What you will do:
Only certain lines below are wanted: those starting at the line containing "Dca27257 Dca27261 Dca27269" and ending at the line containing "Dca28952 Dca28953 Dca28962", both included, each retyped exactly.

(Records contained in a dataset)
----------------

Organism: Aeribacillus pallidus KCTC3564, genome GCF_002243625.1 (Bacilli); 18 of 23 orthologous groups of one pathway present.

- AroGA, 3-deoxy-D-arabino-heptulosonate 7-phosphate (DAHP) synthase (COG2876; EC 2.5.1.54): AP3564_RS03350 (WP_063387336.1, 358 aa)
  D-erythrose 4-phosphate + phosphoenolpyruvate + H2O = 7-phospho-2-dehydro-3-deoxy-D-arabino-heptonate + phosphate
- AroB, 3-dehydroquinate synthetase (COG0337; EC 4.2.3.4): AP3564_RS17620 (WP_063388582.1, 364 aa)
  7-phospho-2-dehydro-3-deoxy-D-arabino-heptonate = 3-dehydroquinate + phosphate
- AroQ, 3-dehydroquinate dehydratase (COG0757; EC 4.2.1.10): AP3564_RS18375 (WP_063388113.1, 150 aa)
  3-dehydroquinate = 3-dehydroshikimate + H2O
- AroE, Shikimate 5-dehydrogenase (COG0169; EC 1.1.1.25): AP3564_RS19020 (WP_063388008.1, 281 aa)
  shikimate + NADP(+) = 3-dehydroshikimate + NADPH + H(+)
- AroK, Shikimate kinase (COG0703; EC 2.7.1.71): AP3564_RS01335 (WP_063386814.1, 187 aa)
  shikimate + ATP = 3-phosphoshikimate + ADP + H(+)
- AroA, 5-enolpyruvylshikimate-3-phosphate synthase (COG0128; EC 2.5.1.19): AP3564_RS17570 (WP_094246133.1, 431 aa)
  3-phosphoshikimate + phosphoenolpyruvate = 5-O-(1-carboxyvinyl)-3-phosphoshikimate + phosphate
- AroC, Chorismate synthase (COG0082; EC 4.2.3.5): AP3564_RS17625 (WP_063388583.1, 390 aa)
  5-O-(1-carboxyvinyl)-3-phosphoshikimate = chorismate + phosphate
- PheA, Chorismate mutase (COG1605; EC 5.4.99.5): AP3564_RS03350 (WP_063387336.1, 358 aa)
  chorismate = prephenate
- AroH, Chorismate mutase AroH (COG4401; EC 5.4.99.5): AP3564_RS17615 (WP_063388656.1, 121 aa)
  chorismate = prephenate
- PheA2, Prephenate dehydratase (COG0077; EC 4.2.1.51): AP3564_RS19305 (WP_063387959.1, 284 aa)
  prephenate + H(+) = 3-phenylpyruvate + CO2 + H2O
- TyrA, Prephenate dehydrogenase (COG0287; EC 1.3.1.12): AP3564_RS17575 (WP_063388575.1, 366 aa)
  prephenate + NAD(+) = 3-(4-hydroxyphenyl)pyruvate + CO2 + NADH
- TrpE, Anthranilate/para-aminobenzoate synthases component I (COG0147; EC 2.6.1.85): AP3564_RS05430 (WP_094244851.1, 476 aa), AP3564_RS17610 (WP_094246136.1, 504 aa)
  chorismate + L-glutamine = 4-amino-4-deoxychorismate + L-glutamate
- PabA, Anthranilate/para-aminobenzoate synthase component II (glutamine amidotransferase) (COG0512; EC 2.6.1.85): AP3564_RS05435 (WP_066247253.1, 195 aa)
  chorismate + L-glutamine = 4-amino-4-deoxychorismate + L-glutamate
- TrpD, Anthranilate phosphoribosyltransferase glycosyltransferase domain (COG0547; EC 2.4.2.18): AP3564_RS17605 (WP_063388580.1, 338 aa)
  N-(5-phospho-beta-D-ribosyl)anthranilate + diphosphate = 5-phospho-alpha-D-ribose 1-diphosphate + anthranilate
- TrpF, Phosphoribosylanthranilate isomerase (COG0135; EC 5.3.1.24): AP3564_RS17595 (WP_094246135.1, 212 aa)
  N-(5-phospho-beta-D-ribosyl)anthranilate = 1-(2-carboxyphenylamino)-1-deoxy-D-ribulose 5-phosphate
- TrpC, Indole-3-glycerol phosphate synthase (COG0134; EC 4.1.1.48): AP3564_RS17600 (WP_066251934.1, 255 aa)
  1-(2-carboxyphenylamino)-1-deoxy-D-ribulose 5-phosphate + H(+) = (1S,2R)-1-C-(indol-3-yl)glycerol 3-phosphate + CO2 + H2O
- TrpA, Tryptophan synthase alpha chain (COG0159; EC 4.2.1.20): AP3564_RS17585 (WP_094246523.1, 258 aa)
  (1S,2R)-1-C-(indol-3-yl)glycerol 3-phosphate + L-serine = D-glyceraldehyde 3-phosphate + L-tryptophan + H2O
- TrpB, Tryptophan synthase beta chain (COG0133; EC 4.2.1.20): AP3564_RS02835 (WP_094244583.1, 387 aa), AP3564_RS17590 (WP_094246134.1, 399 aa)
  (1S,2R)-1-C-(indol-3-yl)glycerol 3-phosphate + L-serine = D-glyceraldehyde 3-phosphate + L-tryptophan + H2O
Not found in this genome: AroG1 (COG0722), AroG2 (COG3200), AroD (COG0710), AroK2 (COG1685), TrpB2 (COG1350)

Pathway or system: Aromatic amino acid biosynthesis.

----------------

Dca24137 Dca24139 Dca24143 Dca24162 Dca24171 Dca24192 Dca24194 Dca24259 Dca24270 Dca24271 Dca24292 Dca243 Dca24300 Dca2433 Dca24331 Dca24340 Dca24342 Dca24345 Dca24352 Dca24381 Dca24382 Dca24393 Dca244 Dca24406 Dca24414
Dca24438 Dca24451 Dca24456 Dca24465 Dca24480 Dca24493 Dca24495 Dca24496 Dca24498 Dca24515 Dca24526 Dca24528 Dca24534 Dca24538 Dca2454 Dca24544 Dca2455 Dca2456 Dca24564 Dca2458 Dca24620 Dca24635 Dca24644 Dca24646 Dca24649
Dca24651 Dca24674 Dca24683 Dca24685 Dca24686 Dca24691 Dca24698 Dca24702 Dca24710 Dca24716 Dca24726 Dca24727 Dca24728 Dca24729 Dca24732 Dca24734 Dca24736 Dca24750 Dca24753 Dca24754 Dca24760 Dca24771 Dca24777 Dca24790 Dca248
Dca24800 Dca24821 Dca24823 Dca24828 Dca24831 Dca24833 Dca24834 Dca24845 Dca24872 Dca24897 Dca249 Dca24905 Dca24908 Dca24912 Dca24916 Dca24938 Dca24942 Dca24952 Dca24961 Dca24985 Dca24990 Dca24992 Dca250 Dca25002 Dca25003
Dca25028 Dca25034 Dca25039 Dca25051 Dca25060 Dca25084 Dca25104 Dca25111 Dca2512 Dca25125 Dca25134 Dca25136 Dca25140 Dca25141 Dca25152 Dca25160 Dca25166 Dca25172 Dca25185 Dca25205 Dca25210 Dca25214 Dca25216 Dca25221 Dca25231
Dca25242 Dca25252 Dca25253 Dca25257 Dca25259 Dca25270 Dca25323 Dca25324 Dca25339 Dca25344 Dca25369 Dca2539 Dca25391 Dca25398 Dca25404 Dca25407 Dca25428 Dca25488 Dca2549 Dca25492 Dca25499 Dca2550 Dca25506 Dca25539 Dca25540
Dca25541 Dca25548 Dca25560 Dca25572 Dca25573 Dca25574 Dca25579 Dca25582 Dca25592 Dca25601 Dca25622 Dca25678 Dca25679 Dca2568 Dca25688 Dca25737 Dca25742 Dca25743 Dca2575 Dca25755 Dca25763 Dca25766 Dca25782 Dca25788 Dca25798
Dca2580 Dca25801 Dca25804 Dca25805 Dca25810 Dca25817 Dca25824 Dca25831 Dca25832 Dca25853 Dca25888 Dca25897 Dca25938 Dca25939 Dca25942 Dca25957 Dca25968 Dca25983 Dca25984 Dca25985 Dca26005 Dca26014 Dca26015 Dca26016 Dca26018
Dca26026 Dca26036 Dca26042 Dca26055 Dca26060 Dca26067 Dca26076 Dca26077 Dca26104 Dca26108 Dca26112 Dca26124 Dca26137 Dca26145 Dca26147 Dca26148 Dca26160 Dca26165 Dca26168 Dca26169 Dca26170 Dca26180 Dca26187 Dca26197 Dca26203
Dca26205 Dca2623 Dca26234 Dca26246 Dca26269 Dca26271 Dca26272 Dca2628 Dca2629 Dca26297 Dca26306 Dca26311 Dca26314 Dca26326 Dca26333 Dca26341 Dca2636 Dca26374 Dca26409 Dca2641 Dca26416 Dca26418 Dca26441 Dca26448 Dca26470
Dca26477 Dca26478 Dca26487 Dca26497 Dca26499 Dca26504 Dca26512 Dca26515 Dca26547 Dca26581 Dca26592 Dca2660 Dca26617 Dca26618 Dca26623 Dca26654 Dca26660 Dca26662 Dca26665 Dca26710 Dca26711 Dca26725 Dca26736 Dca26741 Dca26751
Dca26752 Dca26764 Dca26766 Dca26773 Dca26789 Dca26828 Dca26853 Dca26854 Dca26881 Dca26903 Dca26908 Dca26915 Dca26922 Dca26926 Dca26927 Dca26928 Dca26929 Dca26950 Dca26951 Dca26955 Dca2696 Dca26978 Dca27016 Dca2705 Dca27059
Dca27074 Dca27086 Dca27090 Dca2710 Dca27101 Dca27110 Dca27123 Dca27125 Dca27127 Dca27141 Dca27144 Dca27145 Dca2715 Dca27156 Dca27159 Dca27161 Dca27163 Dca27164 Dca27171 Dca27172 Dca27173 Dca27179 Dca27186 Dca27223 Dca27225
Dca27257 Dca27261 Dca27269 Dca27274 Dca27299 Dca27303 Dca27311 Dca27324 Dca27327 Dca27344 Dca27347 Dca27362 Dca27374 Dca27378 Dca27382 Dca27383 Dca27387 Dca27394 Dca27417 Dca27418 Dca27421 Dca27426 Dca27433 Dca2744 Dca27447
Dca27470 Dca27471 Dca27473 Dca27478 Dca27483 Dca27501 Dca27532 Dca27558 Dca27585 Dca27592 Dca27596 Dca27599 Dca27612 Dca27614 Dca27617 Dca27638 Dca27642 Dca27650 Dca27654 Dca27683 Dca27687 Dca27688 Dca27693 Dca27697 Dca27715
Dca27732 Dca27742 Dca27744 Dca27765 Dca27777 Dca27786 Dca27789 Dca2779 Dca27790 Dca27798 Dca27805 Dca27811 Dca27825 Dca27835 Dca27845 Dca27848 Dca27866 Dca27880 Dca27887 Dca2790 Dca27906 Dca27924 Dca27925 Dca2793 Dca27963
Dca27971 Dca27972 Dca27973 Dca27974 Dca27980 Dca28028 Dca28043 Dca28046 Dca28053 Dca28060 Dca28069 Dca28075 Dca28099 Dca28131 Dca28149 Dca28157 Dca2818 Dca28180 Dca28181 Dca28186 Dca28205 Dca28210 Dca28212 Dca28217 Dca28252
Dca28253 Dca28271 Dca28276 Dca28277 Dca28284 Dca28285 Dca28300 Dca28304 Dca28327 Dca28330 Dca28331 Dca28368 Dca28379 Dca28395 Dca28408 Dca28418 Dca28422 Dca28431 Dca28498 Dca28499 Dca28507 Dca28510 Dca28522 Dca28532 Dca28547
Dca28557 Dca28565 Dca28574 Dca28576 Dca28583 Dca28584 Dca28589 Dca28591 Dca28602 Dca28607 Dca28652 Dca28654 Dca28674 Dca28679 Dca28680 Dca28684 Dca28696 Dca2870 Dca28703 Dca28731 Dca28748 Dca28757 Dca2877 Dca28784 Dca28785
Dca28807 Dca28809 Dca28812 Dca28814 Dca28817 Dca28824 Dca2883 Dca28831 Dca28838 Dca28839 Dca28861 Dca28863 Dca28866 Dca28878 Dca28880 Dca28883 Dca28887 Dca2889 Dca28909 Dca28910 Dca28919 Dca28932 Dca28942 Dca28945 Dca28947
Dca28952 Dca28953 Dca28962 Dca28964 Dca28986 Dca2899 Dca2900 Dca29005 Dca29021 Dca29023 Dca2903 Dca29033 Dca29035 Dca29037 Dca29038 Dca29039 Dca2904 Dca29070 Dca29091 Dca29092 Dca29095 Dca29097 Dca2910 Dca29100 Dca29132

----------------

Result for this exercise:
Dca27257 Dca27261 Dca27269 Dca27274 Dca27299 Dca27303 Dca27311 Dca27324 Dca27327 Dca27344 Dca27347 Dca27362 Dca27374 Dca27378 Dca27382 Dca27383 Dca27387 Dca27394 Dca27417 Dca27418 Dca27421 Dca27426 Dca27433 Dca2744 Dca27447
Dca27470 Dca27471 Dca27473 Dca27478 Dca27483 Dca27501 Dca27532 Dca27558 Dca27585 Dca27592 Dca27596 Dca27599 Dca27612 Dca27614 Dca27617 Dca27638 Dca27642 Dca27650 Dca27654 Dca27683 Dca27687 Dca27688 Dca27693 Dca27697 Dca27715
Dca27732 Dca27742 Dca27744 Dca27765 Dca27777 Dca27786 Dca27789 Dca2779 Dca27790 Dca27798 Dca27805 Dca27811 Dca27825 Dca27835 Dca27845 Dca27848 Dca27866 Dca27880 Dca27887 Dca2790 Dca27906 Dca27924 Dca27925 Dca2793 Dca27963
Dca27971 Dca27972 Dca27973 Dca27974 Dca27980 Dca28028 Dca28043 Dca28046 Dca28053 Dca28060 Dca28069 Dca28075 Dca28099 Dca28131 Dca28149 Dca28157 Dca2818 Dca28180 Dca28181 Dca28186 Dca28205 Dca28210 Dca28212 Dca28217 Dca28252
Dca28253 Dca28271 Dca28276 Dca28277 Dca28284 Dca28285 Dca28300 Dca28304 Dca28327 Dca28330 Dca28331 Dca28368 Dca28379 Dca28395 Dca28408 Dca28418 Dca28422 Dca28431 Dca28498 Dca28499 Dca28507 Dca28510 Dca28522 Dca28532 Dca28547
Dca28557 Dca28565 Dca28574 Dca28576 Dca28583 Dca28584 Dca28589 Dca28591 Dca28602 Dca28607 Dca28652 Dca28654 Dca28674 Dca28679 Dca28680 Dca28684 Dca28696 Dca2870 Dca28703 Dca28731 Dca28748 Dca28757 Dca2877 Dca28784 Dca28785
Dca28807 Dca28809 Dca28812 Dca28814 Dca28817 Dca28824 Dca2883 Dca28831 Dca28838 Dca28839 Dca28861 Dca28863 Dca28866 Dca28878 Dca28880 Dca28883 Dca28887 Dca2889 Dca28909 Dca28910 Dca28919 Dca28932 Dca28942 Dca28945 Dca28947
Dca28952 Dca28953 Dca28962 Dca28964 Dca28986 Dca2899 Dca2900 Dca29005 Dca29021 Dca29023 Dca2903 Dca29033 Dca29035 Dca29037 Dca29038 Dca29039 Dca2904 Dca29070 Dca29091 Dca29092 Dca29095 Dca29097 Dca2910 Dca29100 Dca29132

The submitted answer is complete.